While writing this post, I did the internet rabbit hole thing, and found myself reading everything from mythology to religion, tattoo artist stuff and people selling spirit animal totem jewelry.  Yeah, random, but I did say I rabbit-holed a bit.  There’s a lot out there on this symbol and I think a lot of it fits perfectly to where I’m at and what I’m going through.  This site had some cool stuff and yeah, I gotta throw a little Asian on ya for a sec:

“The sighting of the phoenix is a good sign that a wise leader has ascended to the throne and a new era has begun. It was representative of Chinese virtues: goodness, duty, propriety, kindness and reliability.”

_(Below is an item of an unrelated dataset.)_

- 1346 H2O + 673 ATP + 673 GTP + 13 Ala-tRNA(Ala) + 10 Arg-tRNA(Arg) + 21 Asn-tRNA(Asn) + 21 Asp-tRNA(Asp) + 8 Cys-tRNA(Cys) + 14 Gln-tRNA(Gln) + 24 Glu-tRNA(Glu) + 14 Gly-tRNA(Gly) + 16 His-tRNA(His) + 23 Ile-tRNA(Ile) + 30 Leu-tRNA(Leu) + 21 Lys-tRNA(Lys) + 8 Met-tRNA(Met) + 16 Phe-tRNA(Phe) + 15 Pro-tRNA(Pro) + 25 Ser-tRNA(Ser) + 11 Thr-tRNA(Thr) + 3 Trp-tRNA(Trp) + 16 Tyr-tRNA(Tyr) + 27 Val-tRNA(Val) -> 1346 H+ + 1346 phosphate + 673 ADP + 673 GDP + 13 tRNA(Ala) + 10 tRNA(Arg) + 21 tRNA(Asn) + 21 tRNA(Asp) + 8 tRNA(Cys) + 14 tRNA(Gln) + 24 tRNA(Glu) + 14 tRNA(Gly) + 16 tRNA(His) + 23 tRNA(Ile) + 30 tRNA(Leu) + 21 tRNA(Lys) + 8 tRNA(Met) + 16 tRNA(Phe) + 15 tRNA(Pro) + 25 tRNA(Ser) + 11 tRNA(Thr) + 3 tRNA(Trp) + 16 tRNA(Tyr) + 27 tRNA(Val) + YFR025C_peptide in the cytoplasm. r_YFR025C_peptide_translation, no gene assigned.
- 4146 H2O + 2073 ATP + 2073 GTP + 81 Ala-tRNA(Ala) + 28 Arg-tRNA(Arg) + 52 Asn-tRNA(Asn) + 58 Asp-tRNA(Asp) + 2 Cys-tRNA(Cys) + 29 Gln-tRNA(Gln) + 77 Glu-tRNA(Glu) + 55 Gly-tRNA(Gly) + 15 His-tRNA(His) + 73 Ile-tRNA(Ile) + 102 Leu-tRNA(Leu) + 77 Lys-tRNA(Lys) + 6 Met-tRNA(Met) + 59 Phe-tRNA(Phe) + 50 Pro-tRNA(Pro) + 94 Ser-tRNA(Ser) + 49 Thr-tRNA(Thr) + 9 Trp-tRNA(Trp) + 38 Tyr-tRNA(Tyr) + 82 Val-tRNA(Val) -> 4146 H+ + 4146 phosphate + 2073 ADP + 2073 GDP + 81 tRNA(Ala) + 28 tRNA(Arg) + 52 tRNA(Asn) + 58 tRNA(Asp) + 2 tRNA(Cys) + 29 tRNA(Gln) + 77 tRNA(Glu) + 55 tRNA(Gly) + 15 tRNA(His) + 73 tRNA(Ile) + 102 tRNA(Leu) + 77 tRNA(Lys) + 6 tRNA(Met) + 59 tRNA(Phe) + 50 tRNA(Pro) + 94 tRNA(Ser) + 49 tRNA(Thr) + 9 tRNA(Trp) + 38 tRNA(Tyr) + 82 tRNA(Val) + YFR030W_peptide in the cytoplasm. r_YFR030W_peptide_translation, no gene assigned.
- 594 H2O + 297 ATP + 297 GTP + 10 Ala-tRNA(Ala) + 3 Arg-tRNA(Arg) + 3 Asn-tRNA(Asn) + 22 Asp-tRNA(Asp) + 2 Cys-tRNA(Cys) + 8 Gln-tRNA(Gln) + 36 Glu-tRNA(Glu) + 6 Gly-tRNA(Gly) + 7 His-tRNA(His) + 2 Ile-tRNA(Ile) + 11 Leu-tRNA(Leu) + 9 Lys-tRNA(Lys) + 3 Met-tRNA(Met) + 4 Phe-tRNA(Phe) + 3 Pro-tRNA(Pro) + 5 Thr-tRNA(Thr) + Trp-tRNA(Trp) + 4 Tyr-tRNA(Tyr) + 9 Val-tRNA(Val) -> 594 H+ + 594 phosphate + 297 ADP + 297 GDP + 10 tRNA(Ala) + 3 tRNA(Arg) + 3 tRNA(Asn) + 22 tRNA(Asp) + 2 tRNA(Cys) + 8 tRNA(Gln) + 36 tRNA(Glu) + 6 tRNA(Gly) + 7 tRNA(His) + 2 tRNA(Ile) + 11 tRNA(Leu) + 9 tRNA(Lys) + 3 tRNA(Met) + 4 tRNA(Phe) + 3 tRNA(Pro) + 5 tRNA(Thr) + tRNA(Trp) + 4 tRNA(Tyr) + 9 tRNA(Val) + YFR033C_peptide in the cytoplasm. r_YFR033C_peptide_translation, no gene assigned.
- 1930 H2O + 965 ATP + 965 GTP + 29 Ala-tRNA(Ala) + 11 Arg-tRNA(Arg) + 14 Asn-tRNA(Asn) + 35 Asp-tRNA(Asp) + 5 Cys-tRNA(Cys) + 16 Gln-tRNA(Gln) + 27 Glu-tRNA(Glu) + 38 Gly-tRNA(Gly) + 9 His-tRNA(His) + 30 Ile-tRNA(Ile) + 44 Leu-tRNA(Leu) + 40 Lys-tRNA(Lys) + 13 Met-tRNA(Met) + 23 Phe-tRNA(Phe) + 26 Pro-tRNA(Pro) + 44 Ser-tRNA(Ser) + 25 Thr-tRNA(Thr) + 5 Trp-tRNA(Trp) + 15 Tyr-tRNA(Tyr) + 33 Val-tRNA(Val) -> 1930 H+ + 1930 phosphate + 965 ADP + 965 GDP + 29 tRNA(Ala) + 11 tRNA(Arg) + 14 tRNA(Asn) + 35 tRNA(Asp) + 5 tRNA(Cys) + 16 tRNA(Gln) + 27 tRNA(Glu) + 38 tRNA(Gly) + 9 tRNA(His) + 30 tRNA(Ile) + 44 tRNA(Leu) + 40 tRNA(Lys) + 13 tRNA(Met) + 23 tRNA(Phe) + 26 tRNA(Pro) + 44 tRNA(Ser) + 25 tRNA(Thr) + 5 tRNA(Trp) + 15 tRNA(Tyr) + 33 tRNA(Val) + YFR044C_peptide in the cytoplasm. r_YFR044C_peptide_translation, no gene assigned.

I’m not done transforming, and I’m still not out of the ash just yet, but for the first time in a long long while, something is absolutely right with me in a way it hasn’t been before.  I’m hopeful.  I’m starting to feel new again, focused, balanced.  I want to fly.  I need to fly.  I will fly.  I will rise anew.

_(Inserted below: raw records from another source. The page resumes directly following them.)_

* Sarcosine <=> Betaine. 2 S-Adenosyl-L-methionine + Sarcosine <=> 2 S-Adenosyl-L-homocysteine + Betaine (R10061, EC 2.1.1.157). Catalysed by sarcosine/dimethylglycine N-methyltransferase: BGL_1c12680.
* 5-Oxoproline <=> L-Glutamate. ATP + 5-Oxoproline + 2 H2O <=> ADP + Orthophosphate + L-Glutamate (R00251, EC 3.5.2.9). Catalysed by 5-oxoprolinase (ATP-hydrolysing): BGL_2c27900; 5-oxoprolinase (ATP-hydrolysing) subunit A: BGL_1c35140; 5-oxoprolinase (ATP-hydrolysing) subunit B: BGL_1c35120; 5-oxoprolinase (ATP-hydrolysing) subunit C: BGL_1c35130.
* Propanoate <=> Propanoyl-CoA. ATP + Propanoate + CoA <=> AMP + Diphosphate + Propanoyl-CoA (R00925, EC 6.2.1.1). Catalysed by acetyl-CoA synthetase: BGL_1c13110, BGL_1c27120, BGL_2c08010.
* Propanoate <=> Propanoyl-CoA. Acetyl-CoA + Propanoate <=> Acetate + Propanoyl-CoA (R00928, EC 2.8.3.1). Catalysed by propionate CoA-transferase: BGL_2c01640.
* D-Tagatose 1,6-bisphosphate <=> D-Glyceraldehyde 3-phosphate. D-Tagatose 1,6-bisphosphate <=> Glycerone phosphate + D-Glyceraldehyde 3-phosphate (R01069, EC 4.1.2.40). Catalysed by D-tagatose-1,6-bisphosphate aldolase subunit GatZ/KbaZ: agaZ (BGL_1c30940).
* myo-Inositol 4-phosphate <=> myo-Inositol. myo-Inositol 4-phosphate + H2O <=> myo-Inositol + Orthophosphate (R01186, EC 3.1.3.25). Catalysed by myo-inositol-1(or 4)-monophosphatase: BGL_1c10960, impA.
* 4-Aminobutyraldehyde <=> 4-Aminobutanoate. 4-Aminobutyraldehyde + NADP+ + H2O <=> 4-Aminobutanoate + NADPH + H+ (R01986, EC 1.2.1.3). Catalysed by aldehyde dehydrogenase (NAD+): BGL_1c29390, BGL_2c16200, BGL_2c25890.
* 4-Aminobutyraldehyde <=> 4-Aminobutanoate. 4-Aminobutyraldehyde + NAD+ + H2O <=> 4-Aminobutanoate + NADH + H+ (R02549, EC 1.2.1.3). Catalysed by aldehyde dehydrogenase (NAD+): BGL_1c29390, BGL_2c16200, BGL_2c25890.
* Putrescine <=> 4-Aminobutyraldehyde. Putrescine + 2-Oxoglutarate <=> 4-Aminobutyraldehyde + L-Glutamate (R01155, EC 2.6.1.82). Catalysed by putrescine aminotransferase: patA.
* Putrescine <=> 4-Aminobutyraldehyde. Putrescine + Pyruvate <=> 4-Aminobutyraldehyde + L-Alanine (R08714, EC 2.6.1.113). Catalysed by putrescine---pyruvate transaminase: BGL_1c26720.
* 5-Hydroxy-N-formylkynurenine <=> 5-Hydroxykynurenine. 5-Hydroxy-N-formylkynurenine + H2O <=> 5-Hydroxykynurenine + Formate (R04911, EC 3.5.1.9). Catalysed by arylformamidase: kynB.
* 3,4-Dihydroxymandelaldehyde <=> 3,4-Dihydroxyphenylethyleneglycol. 3,4-Dihydroxyphenylethyleneglycol + NAD+ <=> 3,4-Dihydroxymandelaldehyde + NADH + H+ (R04880, EC 1.1.1.1). Catalysed by S-(hydroxymethyl)glutathione dehydrogenase / alcohol dehydrogenase: BGL_1c31020, BGL_2c12510; alcohol dehydrogenase, propanol-preferring: adh; alcohol dehydrogenase: BGL_2c21120.
* Creatinine <=> Creatine. Creatinine + H2O <=> Creatine (R01884, EC 3.5.2.10). Catalysed by creatinine amidohydrolase: BGL_2c08070.
* Creatinine <=> N-Methylhydantoin. Creatinine + H2O <=> N-Methylhydantoin + Ammonia (R02922, EC 3.5.4.21). Catalysed by cytosine/creatinine deaminase: codA.
* L-Glutamate 5-semialdehyde <=> L-Glutamate. L-Glutamate 5-semialdehyde + NAD+ + H2O <=> L-Glutamate + NADH + H+ (R00245, EC 1.2.1.88). Catalysed by RHH-type transcriptional regulator, proline utilization regulon repressor / proline dehydrogenase / delta 1-pyrroline-5-carboxylate dehydrogenase: putA.
* 3'-Phosphoadenylyl sulfate <=> Adenylyl sulfate. 3'-Phosphoadenylyl sulfate + H2O <=> Adenylyl sulfate + Orthophosphate (R00508, EC 3.1.3.7). Catalysed by 3'(2'), 5'-bisphosphate nucleotidase: cysQ (BGL_2c01350).
* Parapyruvate <=> Pyruvate. Parapyruvate <=> 2 Pyruvate (R00008, EC 4.1.3.17). Catalysed by 4-hydroxy-4-methyl-2-oxoglutarate aldolase: ligK (BGL_2c20980).
* Galactitol <=> D-Tagatose. Galactitol + NAD+ <=> D-Tagatose + NADH + H+ (R02928, EC 1.1.1.16). Catalysed by galactitol 2-dehydrogenase / sorbitol dehydrogenase: BGL_1c30960.
* UDP-L-arabinose <=> UDP-L-arabinofuranose (R09009, EC 5.4.99.9). Catalysed by UDP-galactopyranose mutase: rfbD.
* Arabinan <=> L-Arabinose. Arabinan + H2O <=> Arabinan + L-Arabinose (R01762, EC 3.2.1.55). Catalysed by non-reducing end alpha-L-arabinofuranosidase: BGL_2c11060.
* Lactose <=> alpha-D-Glucose + D-Galactose. Lactose + H2O <=> alpha-D-Glucose + D-Galactose (R01678, EC 3.2.1.23). Catalysed by beta-galactosidase: BGL_1c01150.
* sn-Glycerol 3-phosphate <=> Glycerone phosphate. sn-Glycerol 3-phosphate + NAD+ <=> Glycerone phosphate + NADH + H+ (R00842, EC 1.1.1.94). Catalysed by glycerol-3-phosphate dehydrogenase (NAD(P)+): BGL_1c33510.
* sn-Glycerol 3-phosphate <=> Glycerone phosphate. sn-Glycerol 3-phosphate + NADP+ <=> Glycerone phosphate + NADPH + H+ (R00844, EC 1.1.1.94). Catalysed by glycerol-3-phosphate dehydrogenase (NAD(P)+): BGL_1c33510.
* sn-Glycerol 3-phosphate <=> Glycerol. ATP + Glycerol <=> ADP + sn-Glycerol 3-phosphate (R00847, EC 2.7.1.30). Catalysed by glycerol kinase: glpK (BGL_1c32050).
* sn-Glycerol 3-phosphate <=> Glycerone phosphate. sn-Glycerol 3-phosphate + FAD <=> Glycerone phosphate + FADH2 (R00848, EC 1.1.5.3). Catalysed by glycerol-3-phosphate dehydrogenase: glpD (BGL_1c32040).
* sn-Glycerol 3-phosphate <=> 1-Acyl-sn-glycerol 3-phosphate. Acyl phosphate + sn-Glycerol 3-phosphate <=> 1-Acyl-sn-glycerol 3-phosphate + Orthophosphate (R12241, EC 2.3.1.275). Catalysed by acyl phosphate:glycerol-3-phosphate acyltransferase: BGL_1c30630.
* 1,2-Diacyl-sn-glycerol <=> Phosphatidate. ATP + 1,2-Diacyl-sn-glycerol <=> ADP + Phosphatidate (R02240, EC 2.7.1.107). Catalysed by diacylglycerol kinase (ATP): BGL_1c27960.
* N-Acetyl-D-glucosamine 6-phosphate <=> D-Glucosamine 6-phosphate. N-Acetyl-D-glucosamine 6-phosphate + H2O <=> D-Glucosamine 6-phosphate + Acetate (R02059, EC 3.5.1.25). Catalysed by N-acetylglucosamine-6-phosphate deacetylase: nagA (BGL_1c33230).
* 1-Aminocyclopropane-1-carboxylate <=> 2-Oxobutanoate. 1-Aminocyclopropane-1-carboxylate + H2O <=> 2-Oxobutanoate + Ammonia (R00997, EC 3.5.99.7). Catalysed by 1-aminocyclopropane-1-carboxylate deaminase: BGL_2c11370.
* Pectate <=> D-Galacturonate. Pectate + H2O <=> D-Galacturonate + Pectate (R01982, EC 3.2.1.15). Catalysed by polygalacturonase: BGL_2c21110.
* 5-Dehydro-4-deoxy-D-glucuronate <=> (4S)-4,6-Dihydroxy-2,5-dioxohexanoate (R04383, EC 5.3.1.17). Catalysed by 4-deoxy-L-threo-5-hexosulose-uronate ketol-isomerase: kduI (BGL_1c25490).
* 4-Deoxy-L-threo-hex-4-enopyranuronate <=> 5-Dehydro-4-deoxy-D-glucuronate (R13196, EC 4.2.99.25). Catalysed by unsaturated pyranuronate lyase: BGL_2c02540.
* Ethanolamine <=> Acetaldehyde. Ethanolamine <=> Acetaldehyde + Ammonia (R00749, EC 4.3.1.7). Catalysed by ethanolamine ammonia-lyase large subunit: eutB (BGL_1c00870); ethanolamine ammonia-lyase small subunit: eutC (BGL_1c00880).
* CDP-diacylglycerol <=> Phosphatidylglycerophosphate. CDP-diacylglycerol + sn-Glycerol 3-phosphate <=> CMP + Phosphatidylglycerophosphate (R01801, EC 2.7.8.5). Catalysed by CDP-diacylglycerol---glycerol-3-phosphate 3-phosphatidyltransferase: pgsA (BGL_1c10110).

So much good has happened this year, yet a lot of sad.  Weird sad.  Unexpected sad that reminds you just how human you are.  But I’m grateful.  I have my family.  My friends, my life.  It is good in so many ways, and I’m choosing to focus on that and to be here, in this moment and feel thankful for all that my life has become and to celebrate, not mourn how I have gotten to this point and the person I have become.

I love my family—The Husband, McIrish, MOTU—just a few among so many who affect and support me—I’m lucky to have them all (you know who you are, I hope).  I wish I could give them so much more than I’m able.  A pretty box of cookies just doesn’t cut it, but it’s a piece of myself that I can give to those around me who make life better and keep me sane and shiny even when it feels bleak and at its darkest.

So as this year ends, I want to reflect on that and yes, celebrate it and the beauty I have in my life right now.  Thank you, to my family, friends, co-workers—I wanted to give you something beautiful, I wanted to give you some of my hope and share all of this wonderful, terrifying journey with you however I can because it’s changed me, profoundly.  And while I have no idea what the future looks like or where I’ll be this time next year, I know confidently, where I am now and who I have become can take it, can make it and will always rise again and fly.

Happy holidays people. Hug your families, your pets and have a happy holiday season.